▶ _Aim of the task_:
What follows is a set of records, each of which is to be written out exactly.

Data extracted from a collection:
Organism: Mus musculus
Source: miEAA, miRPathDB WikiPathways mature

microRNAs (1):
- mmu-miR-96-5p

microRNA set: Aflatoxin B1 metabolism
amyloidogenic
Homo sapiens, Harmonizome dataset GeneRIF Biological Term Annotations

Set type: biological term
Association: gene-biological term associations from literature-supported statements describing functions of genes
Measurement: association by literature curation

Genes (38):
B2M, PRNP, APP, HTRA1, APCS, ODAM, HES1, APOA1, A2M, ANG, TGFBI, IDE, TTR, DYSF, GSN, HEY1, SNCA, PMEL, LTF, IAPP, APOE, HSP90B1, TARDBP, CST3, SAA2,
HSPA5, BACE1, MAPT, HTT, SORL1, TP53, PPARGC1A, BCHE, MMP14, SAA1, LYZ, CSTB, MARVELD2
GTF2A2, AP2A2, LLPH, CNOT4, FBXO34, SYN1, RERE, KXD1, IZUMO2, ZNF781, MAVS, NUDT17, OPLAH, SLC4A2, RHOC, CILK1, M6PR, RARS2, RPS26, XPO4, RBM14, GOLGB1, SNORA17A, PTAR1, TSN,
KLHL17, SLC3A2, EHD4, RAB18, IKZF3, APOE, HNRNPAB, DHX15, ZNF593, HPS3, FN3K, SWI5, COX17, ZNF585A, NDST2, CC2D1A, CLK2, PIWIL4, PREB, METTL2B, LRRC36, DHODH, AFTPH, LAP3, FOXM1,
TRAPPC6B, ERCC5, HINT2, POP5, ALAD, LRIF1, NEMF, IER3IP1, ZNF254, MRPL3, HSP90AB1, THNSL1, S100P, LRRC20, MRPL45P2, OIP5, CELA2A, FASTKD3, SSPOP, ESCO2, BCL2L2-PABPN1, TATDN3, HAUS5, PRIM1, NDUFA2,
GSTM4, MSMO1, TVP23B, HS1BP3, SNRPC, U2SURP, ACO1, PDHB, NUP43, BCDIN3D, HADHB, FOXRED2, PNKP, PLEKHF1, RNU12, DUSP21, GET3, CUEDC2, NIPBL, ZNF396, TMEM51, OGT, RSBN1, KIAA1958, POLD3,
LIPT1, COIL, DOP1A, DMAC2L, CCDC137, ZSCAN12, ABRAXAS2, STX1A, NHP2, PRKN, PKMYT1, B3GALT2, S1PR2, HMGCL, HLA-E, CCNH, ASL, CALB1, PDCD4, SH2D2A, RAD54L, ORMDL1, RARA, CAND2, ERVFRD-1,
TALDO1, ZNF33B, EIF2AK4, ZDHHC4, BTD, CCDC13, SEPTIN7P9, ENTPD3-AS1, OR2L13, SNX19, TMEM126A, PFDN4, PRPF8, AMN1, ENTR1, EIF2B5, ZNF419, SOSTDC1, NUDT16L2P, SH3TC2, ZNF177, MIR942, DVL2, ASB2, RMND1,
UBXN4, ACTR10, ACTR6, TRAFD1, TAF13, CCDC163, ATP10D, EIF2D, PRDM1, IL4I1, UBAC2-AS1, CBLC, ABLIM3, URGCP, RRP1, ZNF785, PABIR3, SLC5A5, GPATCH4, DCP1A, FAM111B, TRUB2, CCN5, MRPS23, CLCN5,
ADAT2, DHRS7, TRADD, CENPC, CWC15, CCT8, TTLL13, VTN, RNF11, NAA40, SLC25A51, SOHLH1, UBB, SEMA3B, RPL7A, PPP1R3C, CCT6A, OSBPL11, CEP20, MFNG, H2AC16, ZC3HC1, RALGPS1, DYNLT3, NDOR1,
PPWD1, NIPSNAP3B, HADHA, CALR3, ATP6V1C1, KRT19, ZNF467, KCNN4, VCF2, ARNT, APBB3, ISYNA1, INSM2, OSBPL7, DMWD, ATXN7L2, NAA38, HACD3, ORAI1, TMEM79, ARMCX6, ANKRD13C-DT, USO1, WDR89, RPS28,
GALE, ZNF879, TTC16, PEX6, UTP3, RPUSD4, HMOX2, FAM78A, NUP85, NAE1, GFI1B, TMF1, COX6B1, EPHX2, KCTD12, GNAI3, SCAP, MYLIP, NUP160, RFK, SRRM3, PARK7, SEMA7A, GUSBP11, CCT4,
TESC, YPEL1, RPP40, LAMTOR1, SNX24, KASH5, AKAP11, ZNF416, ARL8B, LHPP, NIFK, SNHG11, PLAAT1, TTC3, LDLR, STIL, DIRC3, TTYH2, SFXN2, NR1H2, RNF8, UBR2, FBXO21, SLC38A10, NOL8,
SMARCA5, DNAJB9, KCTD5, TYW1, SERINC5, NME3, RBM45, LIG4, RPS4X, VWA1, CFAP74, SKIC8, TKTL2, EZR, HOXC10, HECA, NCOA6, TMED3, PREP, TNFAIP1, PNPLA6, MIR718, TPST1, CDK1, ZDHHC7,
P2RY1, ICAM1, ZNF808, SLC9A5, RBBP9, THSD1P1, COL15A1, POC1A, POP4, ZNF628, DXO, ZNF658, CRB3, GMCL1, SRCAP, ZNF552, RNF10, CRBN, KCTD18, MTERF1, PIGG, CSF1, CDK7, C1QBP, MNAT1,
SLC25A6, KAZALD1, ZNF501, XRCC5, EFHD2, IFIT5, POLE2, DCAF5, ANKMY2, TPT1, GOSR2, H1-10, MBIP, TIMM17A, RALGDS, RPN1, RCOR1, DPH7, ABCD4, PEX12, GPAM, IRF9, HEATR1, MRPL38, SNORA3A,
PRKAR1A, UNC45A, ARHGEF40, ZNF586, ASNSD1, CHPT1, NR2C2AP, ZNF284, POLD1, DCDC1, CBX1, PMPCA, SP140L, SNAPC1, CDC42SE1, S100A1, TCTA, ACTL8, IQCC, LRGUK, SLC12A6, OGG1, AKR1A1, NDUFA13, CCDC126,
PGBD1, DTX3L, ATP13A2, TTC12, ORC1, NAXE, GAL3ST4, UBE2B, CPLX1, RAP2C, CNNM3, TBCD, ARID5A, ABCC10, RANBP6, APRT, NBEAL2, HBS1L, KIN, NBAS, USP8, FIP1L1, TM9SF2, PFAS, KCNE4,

▶ _Output below_:
Organism: Mus musculus
Source: miEAA, miRPathDB WikiPathways mature

microRNAs (1):
- mmu-miR-96-5p

microRNA set: Aflatoxin B1 metabolism
amyloidogenic
Homo sapiens, Harmonizome dataset GeneRIF Biological Term Annotations

Set type: biological term
Association: gene-biological term associations from literature-supported statements describing functions of genes
Measurement: association by literature curation

Genes (38):
B2M, PRNP, APP, HTRA1, APCS, ODAM, HES1, APOA1, A2M, ANG, TGFBI, IDE, TTR, DYSF, GSN, HEY1, SNCA, PMEL, LTF, IAPP, APOE, HSP90B1, TARDBP, CST3, SAA2,
HSPA5, BACE1, MAPT, HTT, SORL1, TP53, PPARGC1A, BCHE, MMP14, SAA1, LYZ, CSTB, MARVELD2
GTF2A2, AP2A2, LLPH, CNOT4, FBXO34, SYN1, RERE, KXD1, IZUMO2, ZNF781, MAVS, NUDT17, OPLAH, SLC4A2, RHOC, CILK1, M6PR, RARS2, RPS26, XPO4, RBM14, GOLGB1, SNORA17A, PTAR1, TSN,
KLHL17, SLC3A2, EHD4, RAB18, IKZF3, APOE, HNRNPAB, DHX15, ZNF593, HPS3, FN3K, SWI5, COX17, ZNF585A, NDST2, CC2D1A, CLK2, PIWIL4, PREB, METTL2B, LRRC36, DHODH, AFTPH, LAP3, FOXM1,
TRAPPC6B, ERCC5, HINT2, POP5, ALAD, LRIF1, NEMF, IER3IP1, ZNF254, MRPL3, HSP90AB1, THNSL1, S100P, LRRC20, MRPL45P2, OIP5, CELA2A, FASTKD3, SSPOP, ESCO2, BCL2L2-PABPN1, TATDN3, HAUS5, PRIM1, NDUFA2,
GSTM4, MSMO1, TVP23B, HS1BP3, SNRPC, U2SURP, ACO1, PDHB, NUP43, BCDIN3D, HADHB, FOXRED2, PNKP, PLEKHF1, RNU12, DUSP21, GET3, CUEDC2, NIPBL, ZNF396, TMEM51, OGT, RSBN1, KIAA1958, POLD3,
LIPT1, COIL, DOP1A, DMAC2L, CCDC137, ZSCAN12, ABRAXAS2, STX1A, NHP2, PRKN, PKMYT1, B3GALT2, S1PR2, HMGCL, HLA-E, CCNH, ASL, CALB1, PDCD4, SH2D2A, RAD54L, ORMDL1, RARA, CAND2, ERVFRD-1,
TALDO1, ZNF33B, EIF2AK4, ZDHHC4, BTD, CCDC13, SEPTIN7P9, ENTPD3-AS1, OR2L13, SNX19, TMEM126A, PFDN4, PRPF8, AMN1, ENTR1, EIF2B5, ZNF419, SOSTDC1, NUDT16L2P, SH3TC2, ZNF177, MIR942, DVL2, ASB2, RMND1,
UBXN4, ACTR10, ACTR6, TRAFD1, TAF13, CCDC163, ATP10D, EIF2D, PRDM1, IL4I1, UBAC2-AS1, CBLC, ABLIM3, URGCP, RRP1, ZNF785, PABIR3, SLC5A5, GPATCH4, DCP1A, FAM111B, TRUB2, CCN5, MRPS23, CLCN5,
ADAT2, DHRS7, TRADD, CENPC, CWC15, CCT8, TTLL13, VTN, RNF11, NAA40, SLC25A51, SOHLH1, UBB, SEMA3B, RPL7A, PPP1R3C, CCT6A, OSBPL11, CEP20, MFNG, H2AC16, ZC3HC1, RALGPS1, DYNLT3, NDOR1,
PPWD1, NIPSNAP3B, HADHA, CALR3, ATP6V1C1, KRT19, ZNF467, KCNN4, VCF2, ARNT, APBB3, ISYNA1, INSM2, OSBPL7, DMWD, ATXN7L2, NAA38, HACD3, ORAI1, TMEM79, ARMCX6, ANKRD13C-DT, USO1, WDR89, RPS28,
GALE, ZNF879, TTC16, PEX6, UTP3, RPUSD4, HMOX2, FAM78A, NUP85, NAE1, GFI1B, TMF1, COX6B1, EPHX2, KCTD12, GNAI3, SCAP, MYLIP, NUP160, RFK, SRRM3, PARK7, SEMA7A, GUSBP11, CCT4,
TESC, YPEL1, RPP40, LAMTOR1, SNX24, KASH5, AKAP11, ZNF416, ARL8B, LHPP, NIFK, SNHG11, PLAAT1, TTC3, LDLR, STIL, DIRC3, TTYH2, SFXN2, NR1H2, RNF8, UBR2, FBXO21, SLC38A10, NOL8,
SMARCA5, DNAJB9, KCTD5, TYW1, SERINC5, NME3, RBM45, LIG4, RPS4X, VWA1, CFAP74, SKIC8, TKTL2, EZR, HOXC10, HECA, NCOA6, TMED3, PREP, TNFAIP1, PNPLA6, MIR718, TPST1, CDK1, ZDHHC7,
P2RY1, ICAM1, ZNF808, SLC9A5, RBBP9, THSD1P1, COL15A1, POC1A, POP4, ZNF628, DXO, ZNF658, CRB3, GMCL1, SRCAP, ZNF552, RNF10, CRBN, KCTD18, MTERF1, PIGG, CSF1, CDK7, C1QBP, MNAT1,
SLC25A6, KAZALD1, ZNF501, XRCC5, EFHD2, IFIT5, POLE2, DCAF5, ANKMY2, TPT1, GOSR2, H1-10, MBIP, TIMM17A, RALGDS, RPN1, RCOR1, DPH7, ABCD4, PEX12, GPAM, IRF9, HEATR1, MRPL38, SNORA3A,
PRKAR1A, UNC45A, ARHGEF40, ZNF586, ASNSD1, CHPT1, NR2C2AP, ZNF284, POLD1, DCDC1, CBX1, PMPCA, SP140L, SNAPC1, CDC42SE1, S100A1, TCTA, ACTL8, IQCC, LRGUK, SLC12A6, OGG1, AKR1A1, NDUFA13, CCDC126,
PGBD1, DTX3L, ATP13A2, TTC12, ORC1, NAXE, GAL3ST4, UBE2B, CPLX1, RAP2C, CNNM3, TBCD, ARID5A, ABCC10, RANBP6, APRT, NBEAL2, HBS1L, KIN, NBAS, USP8, FIP1L1, TM9SF2, PFAS, KCNE4,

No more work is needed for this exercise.